The 5S system can be applied not just in Japanese factories but in the typically cluttered Western workplace. There is great fluidity and benefit from precision and order in any workspace and the tenets of 5S offer a powerful framework for efficient work flow management.

The first phase of "5S lean" is Sorting, which involves separating the wheat from the chaff and eliminating all unnecessary items. This is followed by Simplifying, where all items should be placed in a discrete home that maximises work flow. This phase is often summarised by the mantra "A place for everything and everything in its place". Lean thinking focuses on the totality of the process flow and the elimination of bottlenecks, and optimising the physical placement of resources helps achieve this.

Next, the work area should be kept clean through Sweeping. Perhaps the best example in a modern office environment is a "clean desk policy" that must be applied at the end of the working day.

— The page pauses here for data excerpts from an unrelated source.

Relations of Homo sapiens BTAF1 in Comparative Toxicogenomics Database, through Pathway Commons
Gene-to-gene relations here were derived automatically, often by joining two papers through a shared chemical. They need not mean that one gene acts on the other.

BTAF1 has its expression controlled by INS [PMID 28628672].
BTAF1 has its state changed by AQP7 [PMID 11972053, 32406909]; AQP9 [PMID 11972053, 19341753, 32406909]; AS3MT [PMID 28537708, 32406909]; CTSL [PMID 23968587, 32406909]; GSTO1 [PMID 16930657, 32406909]; PNP [PMID 12928150, 19248796, 32406909]; SLCO1B1 [PMID 16479312, 32406909].
BTAF1 is affected by 2,4,6-tribromophenol [PMID 31675489]; 2-methylcholine [PMID 21179406]; 3,3',5,5'-tetrabromobisphenol A [PMID 31675489]; 3-isobutyl-1-methyl-7H-xanthine [PMID 28628672]; 4,4'-sulfonyldiphenol [PMID 28628672, 31601247]; Arsenic [PMID 21291286]; FR900359 [PMID 37730182]; Zinc deficiency [PMID 18593933]; aristolochic acid A [PMID 33212167]; arsenite(3-) [PMID 32406909]; benzo[a]pyrene diol epoxide I [PMID 19150397]; bisphenol A [PMID 31601247]; bisphenol F [PMID 28628672]; caffeine [PMID 35688186]; copper(II) sulfate [PMID 19549813, 19789285]; cyclosporin A [PMID 20106945]; decabromodiphenyl ether [PMID 31675489]; dexamethasone [PMID 28628672]; diuron [PMID 35967413]; doxorubicin [PMID 29803840]; fulvestrant [PMID 31601247]; hydrogen peroxide [PMID 21179406]; indometacin [PMID 28628672]; perfluorooctane-1-sulfonic acid [PMID 27153767]; ribonucleotide.
BTAF1 is affected by valproic acid [PMID 23179753, 27188386].
BTAF1 is in a complex with G3BP1.
MNXR154338: Acyl-CoA dehydrogenase (14:4(4Z,7Z,10Z,13Z))

Reaction: (2E,4Z,7Z,10Z,13Z)-tetradecapentaenoyl-CoA + FADH2 = (4Z,7Z,10Z,13Z)-tetradecatetraenoyl-CoA + FAD
Not balanced or not checked.

The same reaction in each source database:
- BiGG ACOADH144_4Z7Z10Z13Z_m (Acyl-CoA dehydrogenase (14:4(4Z,7Z,10Z,13Z))): Flavin adenine dinucleotide reduced + (2E,4Z,7Z,10Z,13Z)-tetradecapentaenoyl-CoA = Flavin adenine dinucleotide oxidized + (4Z,7Z,10Z,13Z)-tetradecatetraenoyl-CoA
cell division protein FtsA
KEGG ortholog K03590
Symbol: ftsA

[Pathways]
Cell cycle - Caulobacter (map04112)

[Functional classification]
KEGG Orthology (KO) > Brite Hierarchies > Protein families: genetic information processing > Chromosome and associated proteins
KEGG Orthology (KO) > Brite Hierarchies > Protein families: signaling and cellular processes > Cytoskeleton proteins
Chromosome and associated proteins > Prokaryotic type > Chromosome partitioning proteins > Divisome proteins
Cytoskeleton proteins > Prokaryotic cytoskeleton proteins > Microtubules homologs

[Genes in model organisms]
Escherichia coli K-12 MG1655: ftsA
Bacillus subtilis subsp. subtilis 168: ftsA
Pseudomonas aeruginosa PAO1: ftsA

[Cross-references]
COG: COG0849

[References]
Yi QM et al. Structure and expression of the cell division genes ftsQ, ftsA and ftsZ. J Mol Biol 184:399-412 (1985) PMID:2995680
Curtis PD and Brun YV. Getting in the loop: regulation of development in Caulobacter crescentus. Microbiol Mol Biol Rev 74:13-41 (2010) doi:10.1128/MMBR.00040-09
Regulon: Lysine regulon
Organism: Photobacterium profundum SS9
Source: RegPrecise 3
Regulator type: RNA regulatory element
Size: 3 genes in 3 operons
Method: comparative genomics reconstruction; positions are relative to the first gene's start codon
Biological process: Lysine biosynthesis
Effector: Lysine
Regulator family: RF00168
Regulog: Lysine - Vibrionales

Regulated operons:
- lysW2. Element: TAATCAGTAGAGGTG... at -254 (score 117.6). Genes: lysW2 (PBPRA2736): Predicted lysine transporter, NhaC family.
- lysC. Element: AAAACGGAAGAGGAG... at -299 (score 77.7). Genes: lysC (PBPRA3293): Aspartokinase (EC 2.7.2.4).
- lysW. Element: CTAAGGGTAGAGGCG... at -377 (score 135.3). Genes: lysW (PBPRA1083): Predicted lysine transporter, NhaC family.
Caur_1157 regulon
Chloroflexus sp. Y-400-fl, RegPrecise 3

Biological process: Beta-glucosides utilization
Effector: Beta-glucoside
Regulator family: LacI
Regulator locus tag: Chy400_1181
Regulog: Caur_1157 - Chloroflexia
Regulator type: Transcription factor
Regulation mode: repressor
Size: 7 genes in 1 operons
Method: comparative genomics reconstruction; positions are relative to the first gene's start codon

Regulated operons:
- Caur_1157-Chy400_1180-Chy400_1179-Chy400_1178-Chy400_1177-Chy400_1176-bglB. Site: GACTGGAAGCGCTTTCACGG at -117 (score 5.6). Genes: Caur_1157 (Chy400_1181): Predicted transcriptional regulator for beta-glucoside utilization, LacI family; Chy400_1180: extracellular solute-binding protein family 1; Chy400_1179: binding-protein-dependent transport systems inner membrane component; Chy400_1178: binding-protein-dependent transport systems inner membrane component; Chy400_1177: glycoside hydrolase family 3 domain protein; Chy400_1176: glycoside hydrolase family 16; bglB (Chy400_1175): Beta-glucosidase (EC 3.2.1.21).
# Sodium/nucleoside cotransporter 1 (gene SLC28A1, UniProt O00337, HMDBP01844, locus 15q25.3); also called CNT 1, Concentrative nucleoside transporter 1, Na(+)/nucleoside cotransporter 1, Sodium-coupled nucleoside transporter 1, Solute carrier family 28 member 1, hCNT1

Organism: Homo sapiens
Location: Membrane; Multi-pass membrane protein
General function: Involved in nucleoside:sodium symporter activity
Specific function: Sodium-dependent and pyrimidine-selective. Exhibits the transport characteristics of the nucleoside transport system cit or N2 subtype (N2/cit) (selective for pyrimidine nucleosides and adenosine). It also transports the antiviral pyrimidine nucleoside analogs 3'-azido-3'-deoxythymidine (AZT) and 2',3'-dideoxycytidine (ddC). It may be involved in the intestinal absorption and renal handling of pyrimidine nucleoside analogs used to treat acquired immunodeficiency syndrome (AIDS). It has the following selective inhibition: adenosine, thymidine, cytidine, uridine >> guanosine, inosine.
Domains: Gate (PF07670), Nucleos_tra2_C (PF07662), Nucleos_tra2_N (PF01773)

## Pathways
Capecitabine Action Pathway (SMP00469); Capecitabine Metabolism Pathway (SMP00607); Gemcitabine Action Pathway (SMP00446); Gemcitabine Metabolism Pathway (SMP00603)

## Associated metabolites
Sodium

## Gene Ontology
Biological process: pyrimidine-containing compound transmembrane transport; nucleoside transport; nucleobase-containing compound metabolic process
Cellular component: apical plasma membrane; integral to plasma membrane
Component: membrane; cell part
Function: nucleoside:sodium symporter activity; nucleoside transmembrane transporter activity; nucleobase, nucleoside, nucleotide and nucleic acid transmembrane transporter activity; substrate-specific transmembrane transporter activity; transmembrane transporter activity; transporter activity; binding; nucleoside binding
Molecular function: pyrimidine- and adenine-specific:sodium symporter activity; nucleoside transmembrane transporter activity; nucleoside binding
Process: establishment of localization; transport

## References
PMID 14702039, PMID 15489334, PMID 16572171, PMID 9124315, PMID 10455109
- CaMKII_bound_total = CamR_CaMKII + CaMKII_CamR_Ca1_total + CaMKII_CamR_Ca2_total + CaMKII_CamR_Ca3_total + CamR_Ca4_ABCD_CaMKII + CamR_CaMKIIp + CamR_CaMKIIp_PP1a + CamR_Ca4_ABCD_CaMKIIp + CamR_Ca4_ABCD_CaMKIIp_PP1a
- CamCaMKII_bar = CaMKII_bound_total / Cam_total
- CaMKIIp_total = CaMKIIp + CaMKIIp_PP1a + CamR_CaMKIIp + CamR_CaMKIIp_PP1a + CamR_Ca1_A_CaMKIIp + CamR_Ca1_B_CaMKIIp + CamR_Ca1_C_CaMKIIp + CamR_Ca1_D_CaMKIIp + CamR_Ca1_A_CaMKIIp_PP1a + CamR_Ca1_B_CaMKIIp_PP1a + CamR_Ca1_C_CaMKIIp_PP1a + CamR_Ca1_D_CaMKIIp_PP1a + CamR_Ca2_AB_CaMKIIp + CamR_Ca2_AC_CaMKIIp + CamR_Ca2_AD_CaMKIIp + CamR_Ca2_BC_CaMKIIp + CamR_Ca2_BD_CaMKIIp + CamR_Ca2_CD_CaMKIIp + CamR_Ca2_AB_CaMKIIp_PP1a + CamR_Ca2_AC_CaMKIIp_PP1a + CamR_Ca2_AD_CaMKIIp_PP1a + CamR_Ca2_BC_CaMKIIp_PP1a + CamR_Ca2_BD_CaMKIIp_PP1a + CamR_Ca2_CD_CaMKIIp_PP1a + CamR_Ca3_ABC_CaMKIIp + CamR_Ca3_ABD_CaMKIIp + CamR_Ca3_ACD_CaMKIIp + CamR_Ca3_BCD_CaMKIIp + CamR_Ca3_ABC_CaMKIIp_PP1a + CamR_Ca3_ABD_CaMKIIp_PP1a + CamR_Ca3_ACD_CaMKIIp_PP1a + CamR_Ca3_BCD_CaMKIIp_PP1a + CamR_Ca4_ABCD_CaMKIIp + CamR_Ca4_ABCD_CaMKIIp_PP1a
- PP2B_bound_total = CamR_PP2B + Dp_0_PP2B_CamR_Ca1 + Dp_0_PP2B_CamR_Ca2 + Dp_0_PP2B_CamR_Ca3 + CamR_Ca4_ABCD_PP2B + Dp_CamR_PP2B + Dp_CamR_Ca4_ABCD_PP2B
- CamPP2B_bar = PP2B_bound_total / Cam_total
- CamR_total = CamR_unbound + CaMKII_bound_total + PP2B_bound_total
- CamT_total = CamT + CamT_Ca1_A + CamT_Ca1_B + CamT_Ca1_C + CamT_Ca1_D + CamT_Ca2_AB + CamT_Ca2_AC + CamT_Ca2_AD + CamT_Ca2_BC + CamT_Ca2_BD + CamT_Ca2_CD + CamT_Ca3_ABC + CamT_Ca3_ABD + CamT_Ca3_ACD + CamT_Ca3_BCD + CamT_Ca4_ABCD
- CamR_ratio = CamR_total / (CamR_total + CamT_total)
- PP2B_total = PP2B + PP2Bi_Ca1 + PP2Bi + PP2Bi_Ca2 + PP2Bi_Ca3 + PP2B_bound_total
- PP2B_bar = PP2B_bound_total / PP2B_total
- D_total = D + PP1a_Dp + Dp + D_PKA + Dp_CamR_PP2B + Dp_CamR_Ca1_A_PP2B + Dp_CamR_Ca1_B_PP2B + Dp_CamR_Ca1_C_PP2B + Dp_CamR_Ca1_D_PP2B + Dp_CamR_Ca2_AB_PP2B + Dp_CamR_Ca2_AC_PP2B + Dp_CamR_Ca2_AD_PP2B + Dp_CamR_Ca2_BC_PP2B + Dp_CamR_Ca2_BD_PP2B + Dp_CamR_Ca2_CD_PP2B + Dp_CamR_Ca3_ABC_PP2B + Dp_CamR_Ca3_ABD_PP2B + Dp_CamR_Ca3_ACD_PP2B + Dp_CamR_Ca3_BCD_PP2B + Dp_CamR_Ca4_ABCD_PP2B
- Dp_total = Dp + PP1a_Dp + Dp_CamR_PP2B + Dp_CamR_Ca1_A_PP2B + Dp_CamR_Ca1_B_PP2B + Dp_CamR_Ca1_C_PP2B + Dp_CamR_Ca1_D_PP2B + Dp_CamR_Ca2_AB_PP2B + Dp_CamR_Ca2_AC_PP2B + Dp_CamR_Ca2_AD_PP2B + Dp_CamR_Ca2_BC_PP2B + Dp_CamR_Ca2_BD_PP2B + Dp_CamR_Ca2_CD_PP2B + Dp_CamR_Ca3_ABC_PP2B + Dp_CamR_Ca3_ABD_PP2B + Dp_CamR_Ca3_ACD_PP2B + Dp_CamR_Ca3_BCD_PP2B + Dp_CamR_Ca4_ABCD_PP2B
- Dp_bar = Dp_total / D_total
- PP1a_total = PP1a + CaMKIIp_PP1a + CamR_CaMKIIp_PP1a + CamR_Ca1_A_CaMKIIp_PP1a + CamR_Ca1_B_CaMKIIp_PP1a + CamR_Ca1_C_CaMKIIp_PP1a + CamR_Ca1_D_CaMKIIp_PP1a + CamR_Ca2_AB_CaMKIIp_PP1a + CamR_Ca2_AC_CaMKIIp_PP1a + CamR_Ca2_AD_CaMKIIp_PP1a + CamR_Ca2_BC_CaMKIIp_PP1a + CamR_Ca2_BD_CaMKIIp_PP1a + CamR_Ca2_CD_CaMKIIp_PP1a + CamR_Ca3_ABC_CaMKIIp_PP1a + CamR_Ca3_ABD_CaMKIIp_PP1a + CamR_Ca3_ACD_CaMKIIp_PP1a + CamR_Ca3_BCD_CaMKIIp_PP1a + CamR_Ca4_ABCD_CaMKIIp_PP1a
- y_bar = moles_bound_Ca_per_moles_Cam / 4
- y_bar_div_1_minus_ybar = y_bar / (1 - y_bar)
- CamR_Ca1_total = Free_CamR_Ca1_total + CaMKII_CamR_Ca1_total + Dp_0_PP2B_CamR_Ca1
- CamR_Ca1_ratio = CamR_Ca1_total / Cam_total
- PP1_total = PP1a + PP1a_Dp + CaMKIIp_PP1a + CamR_CaMKIIp_PP1a + CamR_Ca1_A_CaMKIIp_PP1a + CamR_Ca1_B_CaMKIIp_PP1a + CamR_Ca1_C_CaMKIIp_PP1a + CamR_Ca1_D_CaMKIIp_PP1a + CamR_Ca2_AB_CaMKIIp_PP1a + CamR_Ca2_AC_CaMKIIp_PP1a + CamR_Ca2_AD_CaMKIIp_PP1a + CamR_Ca2_BC_CaMKIIp_PP1a + CamR_Ca2_BD_CaMKIIp_PP1a + CamR_Ca2_CD_CaMKIIp_PP1a + CamR_Ca3_ABC_CaMKIIp_PP1a + CamR_Ca3_ABD_CaMKIIp_PP1a + CamR_Ca3_ACD_CaMKIIp_PP1a + CamR_Ca3_BCD_CaMKIIp_PP1a + CamR_Ca4_ABCD_CaMKIIp_PP1a
- PP1a_bar = PP1a_total / PP1_total
- K_CamR_T = K_CamT_R * parameter_14
- K_CamR_Ca_C_off = parameter_12 * K_Cam_Ca_on
- K_CamT_Ca_C_off = K_CamR_Ca_C_off / C_A_B_C_D
- K_CamR_Ca_D_off = parameter_13 * K_Cam_Ca_on
- K_CamT_Ca_D_off = K_CamR_Ca_D_off / C_A_B_C_D
- K_CamR_Ca_A_off = parameter_10 * K_Cam_Ca_on
- K_CamT_Ca_A_off = K_CamR_Ca_A_off / C_A_B_C_D
- K_CamR_Ca_B_off = parameter_11 * K_Cam_Ca_on
- K_CamT_Ca_B_off = K_CamR_Ca_B_off / C_A_B_C_D
- K_CamR_to_T_Ca2 = C_A_B_C_D * K_CamR_T
- K_CamT_to_R_Ca2 = K_CamT_R / C_A_B_C_D
- K_CamR_to_T_Ca1 = K_CamR_T * C_A_B_C_D^(1 / 2)
- K_CamT_to_R_Ca1 = K_CamT_R / C_A_B_C_D^(1 / 2)
- K_CamR_to_T_Ca3 = K_CamR_T * C_A_B_C_D^(3 / 2)
- K_CamT_to_R_Ca3 = K_CamT_R / C_A_B_C_D^(3 / 2)
- K_CamR_to_T_Ca4 = K_CamR_T * C_A_B_C_D^2
- K_CamT_to_R_Ca4 = K_CamT_R / C_A_B_C_D^2
- PKA_initial = Metabolite_6
# probable short-chain dehydrogenase (PA2142); also called yhxC

Organism: Pseudomonas aeruginosa PAO1
Location: Cytoplasmic
General function: metabolic process
Specific function: oxidoreductase activity

## Gene Ontology
Function: oxidoreductase activity
Process: metabolic process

Each workplace should be given standard written operating procedures and finally the gain must be sustained. A short burst of enthusiasm for 5S lean thinking during an annual tidying exercise is of no use if the discipline is not consistently maintained on a daily basis. Any Six Sigma yellow belt program needs perseverance and determination to succeed.

This is where lean tools and ideas have to make the conceptual leap from practical methods that people use, to being part of a deep underlying culture of quality. This can be assisted by integrating a "visual factory" into the workplace, so that Yamazumi Boards and Kanban signals are a permanent and inescapable visual reminder of quality. Yet cultural change, as Deming and so many other quality experts realised, is of course the hardest form of change to realise.


More Lean Tools

Many other lean tools can be easily applied in any workplace, from process analysis and value chain mapping to the use of Ishikawa or "fishbone" diagrams for root cause analysis. Most businesses would benefit from a Failure Modes and Effect Analysis, or FMEA. This should not be the province of aerospace engineers! Equally the "theory of constraints" (Goldratt) should have a much wider application than the factory floor. Effective time management is of course essential to make all of these ideas work. Some of these lean tools will be explained more fully in future hubs.